38. The method according to claim 1, wherein drink-spoiling microorganisms of the genus Alicyclobacilus are detected with at least one oligonucleotide probe selected from the group consisting of SEQ ID No. 933 through SEQ ID No. 1033.

39. The method according to claim 1, wherein the drink-spoiling microorganism Alicyclobacillus acidoterrestris is detected with at least one oligonucleotide probe selected from the group consisting of SEQ ID No. 1037 and SEQ ID No. 1138.

40. The method according to claim 1, wherein the drink-spoiling microorganisms Alicyclobacillus cycloheptanicus and A. herbarius are detected simultaneously with at least one oligonucleotide probe selected from the group consisting of SEQ ID No. 1142 through SEQ ID No. 1144.

41. The method according to claim 2, wherein the at least one oligonucleotide probe is used in combination with one or more competitor probes.

42. The method according to claim 41, wherein the oligonucleotide probe SEQ ID No. 1 is used in combination with one or more competitor probes selected from the group consisting of SEQ ID No. 2 through SEQ ID No. 4.

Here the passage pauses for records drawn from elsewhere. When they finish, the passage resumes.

One subsystem of EMBL GEMs Candidimonas nitroreducens SC 089, a genome-scale metabolic model of Candidimonas nitroreducens SC 089: 3 reactions and 14 genes.
The model file names no subsystems; reactions are grouped by the subsystem or pathway that their identifiers have in BiGG, VMH, KEGG or MetaCyc.

- ATP [cytosol] + H2O [cytosol] + L-Arginine [extracellular space] => ADP [cytosol] + L-Arginine [cytosol] + H+ [cytosol] + Phosphate [cytosol]. L-arginine transport via ABC system (EC 3.6.3.21), encoded by WP_088604455.1 and WP_088604456.1 and WP_088604457.1 and WP_088604671.1.
- ATP [cytosol] + H2O [cytosol] + L-Lysine [extracellular space] => ADP [cytosol] + H+ [cytosol] + L-Lysine [cytosol] + Phosphate [cytosol]. L-lysine transport via ABC system (EC 3.6.3.21), encoded by WP_088604455.1 and WP_088604456.1 and WP_088604457.1 and WP_088604671.1.
- ATP [cytosol] + H2O [cytosol] + L-Threonine [extracellular space] => ADP [cytosol] + H+ [cytosol] + Phosphate [cytosol] + L-Threonine [cytosol]. L-threonine transport via ABC system, encoded by (WP_088601418.1 and WP_088601426.1 and WP_088601427.1 and WP_088601428.1 and WP_088601429.1) or (WP_088603674.1 and WP_088604176.1 and WP_088604177.1 and WP_088604179.1 and WP_088605196.1).

Subsystem: ATP-driven transport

43. The method according to claim 11, wherein the at least one oligonucleotide probe is used in combination with one or more competitor probes.

44. The method according to claim 43, wherein the oligonucleotide probe SEQ ID No. 146 is used in combination with competitor probe SEQ ID No. 147.

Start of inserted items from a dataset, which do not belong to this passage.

Fatty acid biosynthesis in Desulfitobacterium dichloroeliminans LMG P-21439

Class: Lipid metabolism. Proteins placed by automatic annotation (unreviewed entries).

Member: beta-ketoacyl-[acyl-carrier-protein] synthase III (EC 2.3.1.180); branched-chain beta-ketoacyl-[acyl-carrier-protein] synthase (EC 2.3.1.300). Genes: fabH (Desdi_2681, L0FBT3)
  malonyl-[ACP] + acetyl-CoA + H(+) = 3-oxobutanoyl-[ACP] + CO2 + CoA [RHEA:12080]
  2-methylpropanoyl-CoA + malonyl-[ACP] + H(+) = 4-methyl-3-oxopentanoyl-[ACP] + CO2 + CoA [RHEA:42268]
  3-methylbutanoyl-CoA + malonyl-[ACP] + H(+) = 5-methyl-3-oxohexanoyl-[ACP] + CO2 + CoA [RHEA:42272]
  (2S)-2-methylbutanoyl-CoA + malonyl-[ACP] + H(+) = (4S)-4-methyl-3-oxohexanoyl-[ACP] + CO2 + CoA [RHEA:42276]
Member: 3-oxoacyl-[acyl-carrier-protein] reductase (EC 1.1.1.100). Genes: Desdi_2678 (L0FAY8)
  a (3R)-hydroxyacyl-[ACP] + NADP(+) = a 3-oxoacyl-[ACP] + NADPH + H(+) [RHEA:17397]
Member: beta-ketoacyl-[acyl-carrier-protein] synthase I (EC 2.3.1.41); beta-ketoacyl-[acyl-carrier-protein] synthase II (EC 2.3.1.179). Genes: Desdi_2675 (L0FAQ0)
  a fatty acyl-[ACP] + malonyl-[ACP] + H(+) = a 3-oxoacyl-[ACP] + holo-[ACP] + CO2 [RHEA:22836]
  (9Z)-hexadecenoyl-[ACP] + malonyl-[ACP] + H(+) = 3-oxo-(11Z)-octadecenoyl-[ACP] + holo-[ACP] + CO2 [RHEA:55040]
Other members. Genes: acpP (Desdi_2677, L0FA60)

45. The method according to claim 18, wherein the at least one oligonucleotide probe is used in combination with one or more competitor probes.

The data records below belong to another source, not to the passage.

Fatty acid biosynthesis in Streptomyces griseoruber

Class: Lipid metabolism. Proteins placed by automatic annotation (unreviewed entries).

Member: beta-ketoacyl-[acyl-carrier-protein] synthase III (EC 2.3.1.180). Genes: fabH (AQJ64_43935, A0A101SIW6), fabH (AQJ64_03155, A0A101T9Q9), fabH (AQJ64_07830, A0A117RF01)
  malonyl-[ACP] + acetyl-CoA + H(+) = 3-oxobutanoyl-[ACP] + CO2 + CoA [RHEA:12080]
Member: 3-oxoacyl-[acyl-carrier-protein] reductase (EC 1.1.1.100). Genes: AQJ64_04465 (A0A101T7X2)
  a (3R)-hydroxyacyl-[ACP] + NADP(+) = a 3-oxoacyl-[ACP] + NADPH + H(+) [RHEA:17397]
Member: beta-ketoacyl-[acyl-carrier-protein] synthase I (EC 2.3.1.41); beta-ketoacyl-[acyl-carrier-protein] synthase II (EC 2.3.1.179). Genes: AQJ64_07840 (A0A101T7K9)
  a fatty acyl-[ACP] + malonyl-[ACP] + H(+) = a 3-oxoacyl-[ACP] + holo-[ACP] + CO2 [RHEA:22836]
  (9Z)-hexadecenoyl-[ACP] + malonyl-[ACP] + H(+) = 3-oxo-(11Z)-octadecenoyl-[ACP] + holo-[ACP] + CO2 [RHEA:55040]
Other members. Genes: acpP (AQJ64_07835, A0A117RF03)
Fatty acid biosynthesis in Echinicola soli

Class: Lipid metabolism. Proteins placed by automatic annotation (unreviewed entries).

Member: beta-ketoacyl-[acyl-carrier-protein] synthase III (EC 2.3.1.180). Genes: fabH (FKX85_00930, A0A514CCY8), fabH (FKX85_18270, A0A514CM22)
  malonyl-[ACP] + acetyl-CoA + H(+) = 3-oxobutanoyl-[ACP] + CO2 + CoA [RHEA:12080]
Member: 3-oxoacyl-[acyl-carrier-protein] reductase (EC 1.1.1.100). Genes: fabG (FKX85_21030, A0A514CNM2)
  a (3R)-hydroxyacyl-[ACP] + NADP(+) = a 3-oxoacyl-[ACP] + NADPH + H(+) [RHEA:17397]
Member: beta-ketoacyl-[acyl-carrier-protein] synthase I (EC 2.3.1.41); beta-ketoacyl-[acyl-carrier-protein] synthase II (EC 2.3.1.179). Genes: fabF (FKX85_01980, A0A514CDI4), fabF (FKX85_10915, A0A514CI67)
  a fatty acyl-[ACP] + malonyl-[ACP] + H(+) = a 3-oxoacyl-[ACP] + holo-[ACP] + CO2 [RHEA:22836]
  (9Z)-hexadecenoyl-[ACP] + malonyl-[ACP] + H(+) = 3-oxo-(11Z)-octadecenoyl-[ACP] + holo-[ACP] + CO2 [RHEA:55040]
Other members. Genes: accB (FKX85_00940, A0A514CCY9), acpP (FKX85_10920, A0A514CI80)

46. The method according to claim 45, wherein the oligonucleotide probe SEQ ID No. 154 is used in combination with one or more competitor probes selected from the group consisting of SEQ ID No. 155 and SEQ ID No. 156.

47. The method according to claim 21, wherein the at least one oligonucleotide probe is used in combination with one or more competitor probes.

48. The method according to claim 47, wherein the oligonucleotide probe SEQ ID No. 160 is used in combination with one or more competitor probes selected from the group consisting of SEQ ID No. 161 and SEQ ID No. 162.

49. The method according to claim 38, wherein the at least one oligonucleotide probe is used in combination with one or more competitor probes.

50. The method according to claim 49, wherein the oligonucleotide probe SEQ ID No. 933 is used in combination with one or more competitor probes selected from the group consisting of SEQ ID No. 1034 through SEQ ID No. 1036.

51. The method according to claim 39, wherein the at least one oligonucleotide probe is used in combination with one or more competitor probes.

52. The method according to claim 51, wherein the oligonucleotide probe SEQ ID No. 1044 is used in combination with the competitor probe SEQ ID No. 1139.

53. The method according to claim 51, wherein the oligonucleotide probe SEQ ID No. 1057 is used in combination with one or more competitor probes selected from the group consisting of SEQ ID No. 1140 and SEQ ID No. 1141.

54. The method according to claim 1, characterized in by comprising the following steps:

a) cultivating the drink-spoiling microorganisms contained in the sample,

b) fixing the drink-spoiling microorganisms contained in the sample,

c) incubating the fixed microorganisms with at least one oligonucleotide probe optionally in combination with a competitor probe,

d) removing non-hybridised oligonucleotide probes,

e) detecting and visualizing and optionally quantifiying the drink-spoiling microorganisms with the hybridized oligonucleotide probes.

55. The method according to claim 1, wherein the sample is a sample from a non-alcoholic beverage.

56. A kit for performing a method according to claim 1, containing at least one oligonucleotide according to claim 1.